Une fois abordées les indéniables qualités visuelles et atmosphériques de LA PLUIE DU DIABLE, il faut, hélas, vite attaquer les points qui fâchent. Le récit donne ainsi une très désagréable impression de confusion. Paraissant démarrer sans aucune explication introductive, il jette le spectateur dans une action dont on a bien du mal à saisir les enjeux. Une scène de flash-back, au beau milieu du métrage, apporte quelques explications, mais sans pour autant être totalement satisfaisante.
L'autre point faible de LA PLUIE DU DIABLE est son casting. Outre la présence d'un William Shatner assez cabotin, la plus grave erreur est sans doute d'avoir confié le rôle de Corbis à Ernest Borgnine. Cet acteur, qu'on a tant admiré chez Aldrich ou Peckinpah, y compris dans des rôles de parfaits méchants (L'EMPEREUR DU NORD, LE CONVOI…), ne parvient pratiquement jamais à rendre son personnage crédible. Les premiers plans où il apparaît, comme un cow-boy inoffensif et pourtant bizarrement menaçant, passent bien. Mais le reste se vautre dans la caricature la plus inefficace. Grimaçant et roulant des yeux machiavéliques, le comédien ne convainc pas dans ce rôle taillé sur mesure pour un Vincent Price ou un Jose Mojica Marins.
Le summum du grotesque est atteint, voire dépassé, quand l'acteur se trouve affublé d'un maquillage d'homme bouc, techniquement soigné, mais visuellement totalement risible.

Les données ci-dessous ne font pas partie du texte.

Organism: Homo sapiens
Source: Enrichr library RummaGEO DrugPerturbations 2025
Set type: genes differentially expressed after treatment with a drug or compound
Resource: https://rummageo.com/

Up-regulated or higher (717):
A1BG ABCA1 ABCB6 ABHD4 ACHE ACTA2 ADAP2 ADH5 ADIPOR1 ADORA2B ADPRHL1 AHNAK2 AK1 ALAS1 ALDH1A3 ALDH3A1 ALS2CL AMACR AMZ2 ANKRA2 APAF1 APEX2 APH1B APOBEC3B APOBEC3C
APOC1 APOL1 APOL2 APTX ARHGEF40 ARHGEF7 ARID5A ARPC2 ARVCF ASCL2 ATF3 ATOX1 ATP5F1E ATP5MC3 ATP5MF ATP6AP2 ATP6V1F ATPAF2 ATXN3 AURKAIP1 B2M BACE1 BAX BBC3 BBS7
BCAS2 BCL2L1 BEX2 BLOC1S2 BORCS7 BRMS1L BTBD10 BTG2 BTG3 BTN2A2 BTN3A2 C12orf57 C1orf35 C1orf50 C9orf78 CA13 CABYR CADM1 CAMLG CASP10 CAV1 CAVIN1 CAVIN2 CCDC107 CCDC184
CCDC34 CCDC43 CCDC71L CCDC90B CCDC92 CCNG1 CCNG2 CCNK CD2BP2 CD55 CD63 CDADC1 CDC42BPG CDC42EP3 CDIP1 CDK2AP1 CDPF1 CDX2 CEACAM1 CENPW CES2 CFHR1 CGRRF1 CHCHD2 CHMP4C
CHST14 CHST3 CIAO2B CIMIP2C CKLF CLDN12 CLN8 CMTM7 CNRIP1 COCH COLEC12 COMMD9 COPS9 COQ10B CORT COX5B COX6B1 COX7A2 COX8A COXFA4 CRIP2 CROT CSK CSNK2B CSRNP1
CTNS CTR9 CTSV CTU1 CYFIP2 CYTH2 DAB2IP DBI DBR1 DCP1B DCTN5 DDIAS DDRGK1 DEPDC7 DGCR6L DHRS4 DHRS7 DHX34 DKK1 DLEC1 DMRTA2 DNAAF19 DNAI3 DNAJA1 DNAJB1
DNAJC17 DNAJC21 DNLZ DOLK DPF1 DPF2 DPH1 DRAM1 DSC3 DSE DTD1 DTX3L DUS1L DUSP14 DUSP18 DUSP3 DUSP8 DVL3 DYNLL2 DYNLT4 DYRK3 E2F7 EDA2R EFCAB10 EFNB1
EHD1 EIF2AK2 ELF3 ELL2 ELOB EMILIN3 EPN3 EPS8L2 ERVMER34-1 F11R FAAP24 FABP5 FAM110A FAM228B FAM43A FAM43B FASN FAU FBXL8 FBXO2 FBXO22 FBXO44 FBXW7 FDX2 FDXR
FEN1 FHL2 FLYWCH1 FNDC5 FOXD1 FOXL2 FRMD8 FTL FUCA1 GADD45A GAMT GANC GATA2 GCC1 GDF15 GFER GGH GID4 GINS4 GLO1 GLTP GM2A GPR37L1 GPRC5A GPX1
GRIN2C GSTP1 GTF2A2 GVQW3 HBEGF HELZ2 HES2 HINT1 HLA-A HLA-E HMGN5 HMX1 HNRNPUL2 HOXB13 HOXB7 HOXC10 HOXC13 HOXC4 HOXC8 HOXC9 HSD3B7 HSPA2 HSPA4L HSPB1 HSPE1
HSPH1 HYAL2 ICOSLG IDH2 IER5 IFI30 IFIT1 IGFBP7 IKBIP IL10RB IL17RB IL32 IMPA1 INA INKA2 INPP1 INSL4 IP6K2 IRF1 IRGQ ISCU ISLR2 JAG2 JCAD JOSD2
KCNK1 KIAA1586 KIF1C KITLG KLHDC7A KLRG2 KRR1 LACC1 LARP6 LCE1E LGALS3 LGALSL LIMA1 LIMD2 LIN9 LMNTD2 LMO7 LRP10 LRRC57 LSM3 LY6K LYNX1 LZTS3 MAFA MAGEA10
MAMDC4 MAPK1IP1L MARCKSL1 MDM2 MEA1 MED29 MEF2A METRNL METTL23 MFAP1 MGME1 MICALL1 MICOS10-NBL1 MIEN1 MIMS2 MKNK2 MKS1 MLEC MLF1 MLF2 MNMIP1 MOCS2 MOSPD1 MPHOSPH6 MPV17L2
MRPL10 MRPL13 MRPL30 MRPL32 MRPL41 MRPL49 MRPS11 MRPS18A MRPS24 MSRB1 MSX2 MT2A MTNAP1 MTURN MUSK MXD4 MYBL1 MYL12B MYL6 MYO6 MZT2B NADSYN1 NAT8 NDUFA1 NDUFA11
NDUFA12 NDUFA6 NDUFA7 NDUFB11 NDUFC2 NDUFS5 NECTIN4 NEFL NENF NEXN NFKBIE NHERF1 NINJ1 NKAP NKX1-2 NKX2-5 NME1 NOP10 NOPCHAP1 NOSIP NPEPL1 NPIPB8 NPL NRG2 NRIP3
NRM NSG1 NSMF NSUN7 NTPCR NUDT14 NUDT4 OPTN ORMDL2 OSR2 OTULINL PADI1 PARP9 PCDHGA10 PCNA PDCD4 PDE6C PDRG1 PDZD11 PDZD7 PERP PEX16 PGF PHLDA3 PHLDB3
PHPT1 PHYH PI4KB PIGV PIN4 PIWIL2 PLAT PLCL2 PLCXD2 PLD3 PLD4 PLEKHO1 PLIN2 PLK2 PLSCR3 PLXNB2 PMAIP1 PNKD PNPO PNRC1 PNRC2 POLE4 POLH POLR2L POLR3GL
POMZP3 PPM1A PPM1D PPME1 PPP1R2 PPP1R3C PPP2R5D PPY PRDX5 PRKAB2 PRKRIP1 PROCR PRR13 PRRG1 PSMB5 PSME1 PTRHD1 RAB1A RAB29 RAB32 RAB37 RAB39B RABGGTA RALA RALGDS
RAMAC RAP2B RAPGEF3 RBM18 RBM34 RBP7 RDH10 RETSAT REXO2 RFK RFX5 RGS2 RHOBTB2 RHOC RHOD RHOF RHOU RILPL2 RIMBP3B RIN1 RINL RMND5B RMP24 RNF187 RNF19B
RPL14 RPL15 RPL18 RPL19 RPL26 RPL27 RPL27A RPL31 RPL32 RPL34 RPL35 RPL36A RPL37 RPL37A RPL38 RPL39 RPL41 RPL7 RPLP0 RPLP1 RPP21 RPS11 RPS13 RPS15 RPS16
RPS17 RPS18 RPS19 RPS2 RPS20 RPS21 RPS24 RPS25 RPS27 RPS27L RPS28 RPS29 RPS5 RPS9 RRAD RRM1 RRM2B RRP8 RSL24D1 RTL5 RTRAF RUSC1 S100A11 S100A13 S100A6
S100A9 S1PR3 SAMD9 SAP30L SAV1 SBK1 SBNO1 SCAF1 SCAND1 SDC1 SDCBP SDHA SEC14L2 SEC14L3 SEC22A SELENOH SELENOK SEMA3B SEPTIN3 SEPTIN5 SERF1B SERPINE2 SERTAD1 SESN1 SESN2
SHC1 SHF SHISA4 SIX1 SLC10A3 SLC12A4 SLC25A15 SLC25A17 SLC25A4 SLC25A5 SLC30A1 SLC38A1 SLC48A1 SLC4A11 SLC60A1 SLC6A8 SLITRK4 SMIM10L1 SMIM29 SMTN SNRNP25 SNRNP27 SNRPC SNRPG SNX1
SNX2 SOCS4 SOD1 SPOUT1 SPRYD4 SRP14 SRPK3 STAT3 STBD1 STK17A STOM STX6 SULF2 SUPT7L SUSD6 SWAP70 SYK SYVN1 TAX1BP3 TBX2 TCEAL6 TCEAL9 TCP11L1 TFAM TGFBR1
THAP10 THSD1 TIGAR TIMM10B TIMP4 TINCR TLCD1 TLNRD1 TM4SF1 TM7SF2 TM7SF3 TMA7 TMED1 TMEM102 TMEM169 TMEM184C TMEM265 TMEM40 TMEM64 TMEM68 TMEM70 TMEM98 TMF1 TMX4 TNFAIP1
TNFRSF10A TNFRSF10B TNFRSF10D TNFRSF1B TOMM5 TOPORS TOR1A TOR4A TP53I11 TP53I3 TP53INP1 TP53RK TPRN TRAF4 TRAK1 TRAM1 TRANK1 TRAPPC2L TRAPPC6B TRIAP1 TRIM21 TRIM8 TRIP6 TRNAU1AP TRUB1
TSPAN18 TSPAN6 TSPYL1 TSPYL2 TTYH3 TUBA4A TUBB6 TUFT1 TUSC2 TVP23B TWF2 TXNDC17 TYSND1 TYW3 UBA52 UBB UBE2Q1 UBXN11 UHMK1 UNC93B1 UQCR10 UQCR11 UQCRB UQCRQ UTP14C
VAX1 VAX2 VCF1 VDAC3 VGLL3 VSIG1 VSIR WHAMM WIPI2 WSB2 XPC YBX3 YPEL3 YPEL5 ZBTB17 ZBTB5 ZDHHC4 ZFP1 ZFP90 ZFTRAF1 ZFYVE1 ZKSCAN5 ZMAT3 ZNF195 ZNF280A
ZNF354C ZNF385C ZNF480 ZNF488 ZNF503 ZNF561 ZNF564 ZNF573 ZNF579 ZNF593OS ZNF654 ZNF684 ZNF695 ZNF707 ZNF821 ZNG1B ZWINT

Down-regulated or lower (786):
A1CF, AARS1, ABCC1, ABCC2, ABCC3, ABCC4, ABTB3, ACACA, ACER3, ACTG1, ACTN4, ADAMTS17, ADCK1, AFAP1, AFG1L, AGAP1, AGFG2, AGPAT3, AHI1, AHRR, AK1, AK5, AKAP7, AKR1C2, ALCAM,
ALDH1A1, ALDH1L1, ALDH4A1, ALG11, ALMS1, ANK2, ANKRD11, ANKRD36C, ANKRD44, ANKS1A, ANO10, ANO6, ANP32B, ANP32E, ANXA2, AP3B1, APBB2, APP, ARB2A, AREG, ARFGEF3, ARHGAP10, ARHGAP21, ARHGAP26, ARHGAP35,
ARHGAP42, ARID1B, ARL4C, ASAP1, ASH1L, ASNS, ASPH, ASPM, ATAD2, ATF4, ATG10, ATOH8, ATP10A, ATP11C, ATP1B2, ATP2B1, ATP9A, AURKA, AVEN, BABAM2, BAZ1B, BAZ2B, BBX, BCAS3, BCAT1,
BICD1, BIRC5, BIRC6, BMERB1, BMPR2, BNIPL, BUB1B, C1orf21, C2orf15, C3orf80, C4orf36, CAB39L, CABP4, CACHD1, CACNA1D, CACNA2D1, CAMK2D, CARD8, CARS1, CASK, CCDC146, CCDC148, CCDC191, CCDC24, CCDC38,
CCDC85C, CCDC91, CCNY, CD96, CDC42BPA, CDCA7, CDK14, CDK6, CELSR1, CENPF, CEP112, CEP128, CES4A, CFAP107, CFAP44, CFDP1, CHCHD3, CHLSN, CHN1, CHRAC1, CHRNA10, CHST11, CHST12, CHST9, CLDN2,
CLDN7, CLMP, CLSTN3, CLVS1, CLYBL, CMIP, CMSS1, CNTN1, CNTNAP3, COBL, COG5, COL12A1, COL4A2, COL5A1, COMMD1, COMMD10, CPLX2, CPPED1, CPT1A, CR1, CRIM1, CSGALNACT1, CTBP2, CTIF, CWC27,
CYB5D2, CYP24A1, CYP39A1, DAPK2, DAZAP1, DCBLD2, DCDC2, DCN, DDC, DDIT4, DDX10, DEGS2, DENND1A, DENND5B, DEPDC5, DGLUCY, DHRSX, DHX15, DIAPH2, DIAPH3, DIS3L2, DNAAF5, DNM1, DNMT1, DOCK1,
DOCK4, DOCK9, DRC8, DTD1, DTWD2, DUT, DYM, E2F1, E2F8, EDIL3, EEF2K, EFCAB11, EGFR, EGR1, EHBP1, EHMT1, EIF4G3, ELOVL6, EML4, EML6, ENOX2, ENPP1, EPAS1, EPB41L2, EPB41L5,
EPG5, EPHA3, EPHB2, EPRS1, ERC1, EREG, ERGIC1, ERN2, EVL, EWSR1, EXOC2, EXOC4, EXT1, F2RL1, FAF1, FAM120A, FAM13A, FAM184B, FAM234B, FARS2, FBXW10, FBXW10B, FER, FFAR4, FKBP5,
FMN2, FMNL2, FNDC3B, FOXN3, FRAS1, FRMD3, FRRS1, FSTL4, FTO, FUT8, FZD8, FZR1, G2E3, GAB2, GABPB2, GABRB3, GALNT15, GALNT18, GALNT2, GARIN1A, GARS1, GAS2L3, GATD1, GGCX, GK5,
GLI2, GLIS3, GMDS, GNAL, GNB1L, GOLGA8B, GPAT3, GPC6, GPHN, GPT2, GRAMD1B, GRB14, GRIP2, GRK5, GTF2IRD1, GULP1, H4C15, HAVCR1, HDAC4, HECW1, HELLS, HERC4, HID1, HIF1A, HJURP,
HLCS, HMMR, HMX3, HNRNPA2B1, HNRNPA3, HNRNPC, HNRNPD, HNRNPDL, HNRNPH3, HNRNPR, HNRNPU, HPGD, HS6ST2, HSP90B1, HSPA5, HYDIN, IARS1, IBTK, ID4, IFT122, IFT80, IGFBP3, IL11, IMMP2L, INHBB,
INMT, INO80, INPP5D, IPO11, IQGAP2, IRS1, IRS2, ITFG1, ITGA3, ITGB1, ITGB5, ITPK1, ITPR2, JAKMIP3, JARID2, JUN, KCNA7, KCNJ6, KCNK5, KCNQ5, KCTD15, KIAA0319, KIAA1549L, KIF11, KIF16B,
KIF4A, KLF6, KLHL4, KNTC1, KRT86, KTN1, KYNU, LAMA5, LAMB1, LARGE1, LARP4B, LBHD1, LCORL, LDLRAD2, LDLRAD3, LEPROT, LGALS12, LGR4, LGSN, LIMCH1, LIMD1, LIN52, LMBR1L, LMNB1, LONP1,
LOXL2, LPCAT1, LRBA, LRMDA, LRP5, LRP8, LRRC36, LRRFIP1, LTBP1, MAGI3, MAML3, MAP1B, MAP2K5, MAP3K20, MAP3K5, MAP4, MAP7, MAPKAP1, MARS1, MBNL1, MCM3, MCM5, MCM6, MCM9, MCRIP1,
MCTP1, MDN1, MED13L, MEGF11, MEGF9, METAP2, METTL15, MGAT5, MGLL, MICU1, MIMS1, MIPOL1, MIS18BP1, MLLT10, MLPH, MNAT1, MPG, MPRIP, MPST, MS4A10, MSANTD3-TMEFF1, MSH5, MSH6, MSI2, MSN,
MSRA, MTCL1, MTOR, MTR, MTUS1, MUC5AC, MUC5B, MYC, MYO1E, MYOF, MYOZ3, NAMPT, NASP, NAV1, NBAS, NBPF15, NBPF19, NBPF8, NCKAP5, NCOA2, NCOA3, NCOR1, NCOR2, NDNF, NDUFAF2,
NEBL, NEIL3, NEK1, NEK10, NEK11, NFILZ, NFIX, NHS, NIBAN1, NICN1, NKX6-2, NLN, NME7, NNMT, NOC2L, NOL10, NOP14, NOS1AP, NPAS2, NPIPB13, NPIPB7, NPM1, NRCAM, NREP, NRIP1,
NSD2, NT5E, NUCKS1, NUDT3, NUP153, OLA1, OR1M1, OR7G2, OSBPL10, P2RX3, PACS2, PAPPA, PAQR5, PARD3, PARD3B, PARN, PARVA, PARVB, PAWR, PBX1, PBX3, PCDHB16, PDE10A, PDE1C, PDE3A,
PDE4D, PDE7B, PDGFD, PDGFRL, PDS5A, PDSS2, PEPD, PFAS, PFKFB3, PFKP, PHF14, PHGDH, PHKB, PHLDB2, PHLPP1, PIF1, PIGB, PIK3IP1, PITPNC1, PKIB, PKIG, PKP4, PLAU, PLCB1, PLCB4,
PLCE1, PLCH1, PLCXD1, PLEKHA5, PLEKHG2, PLK1, PLPP3, PLSCR1, PLXNA2, PM20D1, PMEPA1, PMM2, POLA1, POLR1D, POTEF, PPARGC1A, PPP1R3E, PPP1R9A, PPP2R5E, PREX1, PRKAR1B, PRKCA, PRKD1, PRKDC, PRPF38B,
PRR11, PSD3, PTBP1, PTK2, PTPN13, PTPRA, PTPRG, PTPRJ, PTPRM, PTPRU, QTGAL, QTMAN, R3HDM2, RAB10, RAB31, RABEP1, RAI14, RALGPS2, RAPGEF1, RARB, RASA3, RASAL2, RASGRP3, RASSF9, RBFOX3,
RBL1, RBM15, RBM19, RBM20, RBM39, RBMX, RFX3, RGS17, RHOBTB1, RHOT1, RIN3, RNF157, RNF43, RNGTT, RNLS, ROBO1, ROCK2, RORA, RPH3A, RPL22L1, RPS6KA5, RPS6KC1, RPTOR, RRBP1, RSAD2,
RSPO3, RSRC1, RSU1, RUMY1, RUMY4, SAPCD2, SBF2, SCAPER, SCD, SCFD2, SCG2, SCLT1, SCN11A, SCNN1A, SEMA3C, SEPTIN10, SEPTIN9, SERAC1, SERBP1, SETD2, SFTPB, SH3D19, SH3KBP1, SH3PXD2B, SH3RF2,
SH3YL1, SHANK2, SHB, SHLD1, SIL1, SIPA1L1, SKAP2, SLC16A3, SLC16A6, SLC17A3, SLC19A1, SLC1A4, SLC22A23, SLC22A3, SLC25A13, SLC2A13, SLC35F3, SLC38A1, SLC39A11, SLC3A2, SLC41A2, SLC4A4, SLC6A6, SLC7A11, SLC7A5,
SLCO1B3, SLCO3A1, SMAD6, SMARCA2, SMARCC1, SMC4, SMIM14, SMYD3, SND1, SNX14, SNX24, SNX29, SNX6, SOCS6, SPAG9, SPIDR, SPIRE1, SPX, SRBD1, SREBF1, SRSF1, SSBP2, ST3GAL5, ST6GAL2, STAU2,
STC2, STIM1, STIM2, STK24, STK32B, STK39, STRIP2, STRIT1, STX8, STXBP4, SULT1B1, SULT1C4, SUPT3H, SYT15B, SYT6, TAF15, TAF2, TAFA5, TANC2, TANGO6, TAOK3, TARS1, TBC1D16, TBC1D22A, TBC1D4,
TBC1D5, TBC1D8, TBL1X, TBXAS1, TCERG1, TCF12, TCF7L2, TDP1, TEAD1, TENM3, TGM2, THADA, THOC2, THSD4, THSD7A, TIAM1, TKT, TLN2, TMED7-TICAM2, TMEM178B, TMEM260, TMPRSS4, TMTC2, TNNT2, TNPO1,
TNS3, TOP2A, TPH1, TPM4, TRA2B, TRAPPC9, TRERF1, TRIM41, TRIM44, TRIM59, TRIM61, TRIO, TRPC6, TSEN2, TSPAN14, TSPAN19, TTC22, TTC3, TTC7A, TULP4, TXNRD1, TYW1, TYW1B, UBE2E2, UBE4B,
UGDH, UGGT2, UGT1A1, UGT1A6, UGT1A9, UHRF1, UNC5D, UPK3BL2, URB1, USP25, USP34, USP40, USP8, UTRN, UVRAG, VASH2, VAV2, VCL, VIL1, VKORC1L1, VMP1, VPS41, VPS54, VSNL1, VTI1A,
VWA8, WDR7, WDR70, WDR76, WWC1, WWC2, WWC3, XBP1, XRCC4, XXYLT1, YARS1, YWHAE, YWHAZ, ZBTB7C, ZDHHC11, ZDHHC14, ZEB1, ZFP36L1, ZMIZ1, ZMYND11, ZNF19, ZNF320, ZNF33A, ZNF367, ZNF407,
ZNF431, ZNF438, ZNF532, ZNF609, ZNF618, ZNF704, ZNF785, ZNF814, ZNF827, ZPR1, ZRANB3

Set: GSE119978,GSE180930 6 V 1 CISPLATIN HUMAN
Study: GSE119978, GSE180930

A toutes ses faiblesses viennent s'ajouter un rythme inégal et, surtout, un interminable final que ses auteurs devaient juger spectaculaire, puisqu'ils l'ont fait durer une bonne dizaine de minutes : il s'agit pourtant d'une des séquences d'épouvante les plus laborieuses jamais portées à l'écran.
Soigneusement mis en scène, visuellement travaillé, LA PLUIE DU DIABLE génère souvent une ambiance morbide efficace et propose de belles images fantastiques. Hélas, son scénario et son interprétation accumulent de trop nombreuses maladresses, ce qui gâche une grande partie du plaisir qu'on prend à le visionner. Sorti aux USA dès 1975, il est présenté en France au sixième festival du Film Fantastique de Paris, en 1977, où il recueille tout de même le prix des effets spéciaux. Puis, il est distribué sur nos écrans au cours de l'été de la même année.
Après une édition en Laserdisc chez Image, LA PLUIE DU DIABLE sort en DVD, seulement aux Etats Unis, chez VCI, en 1999 (zone 1, NTSC), sous une jaquette nous annonçant, en gros caractères, une réalisation de Robert "Feust" ! Le film est proposé dans son format 2.35 d'origine, mais sans option 16/9. La copie, assez fatiguée, laisse paraître de fréquents petits parasites, tandis que le télécinéma de départ semble médiocre : définition passable, couleurs légèrement baveuses, séquences trop sombres (dans la chapelle, notamment) et nombreux effets de moirage sont ainsi facilement décelables. La qualité de l'image reste juste acceptable, mais vraiment sans plus.
La bande-son anglaise, dans sa version mono d'origine codée sur deux canaux, trahit, elle aussi, des inconvénients, le moindre n'étant pas un souffle assez envahissant. Ce disque offre quelques petits bonus, à savoir la bande-annonce de LA PLUIE DU DIABLE et une courte galerie de photographies.
Bref, cette édition commence sérieusement à dater, et mériterait une remise à jour, notamment au niveau technique. Néanmoins, il s'agit, pour le moment, du seul DVD disponible pour LA PLUIE DU DIABLE.